We get these ~50GB data files consisting of 16 byte codes, and I want to find any code that occurs 1/2% of the time or more. Is there any way I can do that in a single pass over the data?
Edit: There are tons of codes - it's possible that every code is different.
EPILOGUE: I've selected Darius Bacon as best answer, because I think the best algorithm is a modification of the majority element he linked to. The majority algorithm should be modifiable to only use a tiny amount of memory - like 201 codes to get 1/2% I think. Basically you just walk the stream counting up to 201 distinct codes. As soon as you find 201 distinct codes, you drop one of each code (deduct 1 from the counters, forgetting anything that becomes 0). At the end, you have dropped at most N/201 times, so any code occurring more times than that must still be around.
But it's a two pass algorithm, not one.
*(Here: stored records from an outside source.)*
Target: Abcg2
Organism: Mus musculus (translated from human by orthology)
Identifier: A0A0R4J0B6

Regulation collected from pathway and interaction resources:
1. Pim1 (Serine/threonine-protein kinase pim-1) activates Abcg2 [IntAct, Lit-BM-17, PhosphoSite, REACH, RLIMS-P, SIGNOR, Sparser, iPTMnet; PMID 18056989, 21118091, 22098950, 22248732, 23261525, 25810011, 27596051]
2. Signalling regulators without a cited paper, each activates Abcg2: Ahr, Arnt, Epas1, Hif1a, Tnf [Wang]
3. Esr1 (Estrogen receptor) induces transcription of Abcg2 [ExTRI, NTNU.Curated, PAZAR, TRRUST, DoRothEA confidence A; PMID 10342828, 14973083, 15695404, 17878748, 19967559, 20705611, 22098950, 23592396, 24103091]
4. Ahr induces transcription of Abcg2 [ExTRI, GEREDB, NTNU.Curated, TRRUST, DoRothEA confidence D; PMID 15917307, 20460431, 20804740, 21357443, 21678497]
5. Nfe2l2 (Nuclear factor erythroid 2-related factor 2) induces transcription of Abcg2 [ExTRI, GEREDB, NTNU.Curated; PMID 18038766, 18771089, 20682644, 23650051]
6. Pgr (Progesterone receptor) represses transcription of Abcg2 [ExTRI, NTNU.Curated, TRRUST, DoRothEA confidence D; PMID 18042733, 18991020, 22348324, 23988382]
7. Nfkb1 (Nuclear factor NF-kappa-B p105 subunit) induces transcription of Abcg2 [ExTRI, TRRUST, DoRothEA confidence D; PMID 10342828, 23838170]
8. Ppara (Peroxisome proliferator-activated receptor alpha) induces transcription of Abcg2 [ExTRI, NTNU.Curated; PMID 16785230, 22266374]
9. Sp1 induces transcription of Abcg2 [ExTRI, NTNU.Curated, TRRUST, DoRothEA confidence D; PMID 21465479, 23996530]
10. Tp53 (Cellular tumor antigen p53) represses transcription of Abcg2 [ExTRI, NTNU.Curated; PMID 20600004, 23838170]
11. Ar (Androgen receptor) regulates transcription of Abcg2 [HTRIdb; PMID 20610535]
12. Arnt (Aryl hydrocarbon receptor nuclear translocator) regulates transcription of Abcg2 [PAZAR; PMID 15044468]
13. E2f1 (Transcription factor E2F1) induces transcription of Abcg2 [ExTRI, NTNU.Curated, PAZAR, DoRothEA confidence D; PMID 24276245]
14. Esr2 (Estrogen receptor beta) induces transcription of Abcg2 [ExTRI, NTNU.Curated, ReMap, DoRothEA confidence D; PMID 24103091]
15. Gli1 (Transcription activator GLI1) induces transcription of Abcg2 [ExTRI, NTNU.Curated; PMID 23423781]
16. Klf5 (Krueppel-like factor 5) represses transcription of Abcg2 [ExTRI, NTNU.Curated; PMID 20639455]
17. Msx2 (Homeobox protein MSX-2) induces transcription of Abcg2 [ExTRI, NTNU.Curated, TRRUST, DoRothEA confidence D; PMID 21465479]
18. Rara (Retinoic acid receptor alpha) induces transcription of Abcg2 [ExTRI, NTNU.Curated; PMID 23262099]
19. Rela (Transcription factor p65) induces transcription of Abcg2 [TRRUST, DoRothEA confidence D; PMID 10342828]
20. Sall4 (Sal-like protein 4) induces transcription of Abcg2 [ExTRI, NTNU.Curated, SIGNOR; PMID 21526180]
21. Smad2 (SMAD family member 2) represses transcription of Abcg2 [ExTRI, NTNU.Curated; PMID 21132002]
22. Smarca4 (SWI/SNF-related matrix-associated actin-dependent regulator of chromatin subfamily A member 4) induces transcription of Abcg2 [SIGNOR, TRRUST; PMID 18234970]
23. Sp3 (Transcription factor Sp3) induces transcription of Abcg2 [ExTRI, NTNU.Curated; PMID 23996530]
24. Transcription factors without a cited paper, each regulates transcription of Abcg2: Hif1a [PAZAR, TFe, DoRothEA confidence A]
25. Binding partners, no direction known: Abcg2 [DIP, HINT, IntAct; PMID 17098188, 19506252, 20399185, 16870176, 28554189, 29610494, 30405239, 32385283, 33838147, 34282134, 36580587, 37597690, 37973972]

You need a second pass to tally the counts of the candidates. It's actually easy to see that any solution to this problem must use at least 2 passes (the first batch of elements you load could all be different and one of those codes could end up being exactly 1/2%)
Thanks for the help!
Metwally et al., Efficient Computation of Frequent and Top-k Elements in Data Streams (2005). There were some other relevant papers I read for my work at Yahoo that I can't find now; but this looks like a good start.
Edit: Ah, see this Brian Hayes article. It sketches an exact algorithm due to Demaine et al., with references. It does it in one pass with very little memory, yielding a set of items including the frequent ones you're looking for, if they exist. Getting the exact counts takes a (now-tractable) second pass.
this will depend on the distribution of the codes. if there are a small enough number of distinct codes you can build a http://en.wikipedia.org/wiki/Frequency_distribution in core with a map. otherwise you probably will have to build a http://en.wikipedia.org/wiki/Histogram and then make multiple passes over the data examining frequencies of codes in each bucket.
Sort chunks of the file in memory, as if you were performing and external sort. Rather than writing out all of the sorted codes in each chunk, however, you can just write each distinct code and the number of occurrences in that chunk. Finally, merge these summary records to find the number of occurrences of each code.
This process scales to any size data, and it only makes one pass over the input data. Multiple merge passes may be required, depending on how many summary files you want to open at once.
Sorting the file allows you to count the number of occurrences of each code using a fixed amount of memory, regardless of the input size.
You also know the total number of codes (either by dividing the input size by a fixed code size, or by counting the number of variable length codes during the sorting pass in a more general problem).
So, you know the proportion of the input associated with each code.
This is basically the pipeline sort * | uniq -c
If every code appears just once, that's no problem; you just need to be able to count them.
That depends on how many different codes exist, and how much memory you have available.
My first idea would be to build a hash table of counters, with the codes as keys. Loop through the entire file, increasing the counter of the respective code, and counting the overall number. Finally, filter all keys with counters that exceed (* overall-counter 1/200).
If the files consist solely of 16-byte codes, and you know how large each file is, you can calculate the number of codes in each file. Then you can find the 0.5% threshold and follow any of the other suggestions to count the occurrences of each code, recording each one whose frequency crosses the threshold.
Do the contents of each file represent a single data set, or is there an arbitrary cutoff between files? In the latter case, and assuming a fairly constant distribution of codes over time, you can make your life simpler by splitting each file into smaller, more manageable chunks. As a bonus, you'll get preliminary results faster and can pipeline then into the next process earlier.